* [Materials provided]

MapMan bin: Multi-process regulation > phosphatidylinositol and inositol phosphate system > degradation > SAC phosphoinositide phosphatase activities > SAC-group-III phosphoinositide phosphatase
Species: Petunia axillaris
Database: MapMan bin assignment (PLAZA 5.0)
Identifier: 27.5.2.7.3
Parent terms: is a Multi-process regulation > phosphatidylinositol and inositol phosphate system > degradation > SAC phosphoinositide phosphatase activities

Genes assigned to this bin (1):
- Peaxi162Scf00883g00910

* [What this task involves] Set down exactly, and only, the lines from the one containing "Database: MapMan bin assignment (PLAZA 5.0)" through the final line of the entries above.

* [Response below]
Database: MapMan bin assignment (PLAZA 5.0)
Identifier: 27.5.2.7.3
Parent terms: is a Multi-process regulation > phosphatidylinositol and inositol phosphate system > degradation > SAC phosphoinositide phosphatase activities

Genes assigned to this bin (1):
- Peaxi162Scf00883g00910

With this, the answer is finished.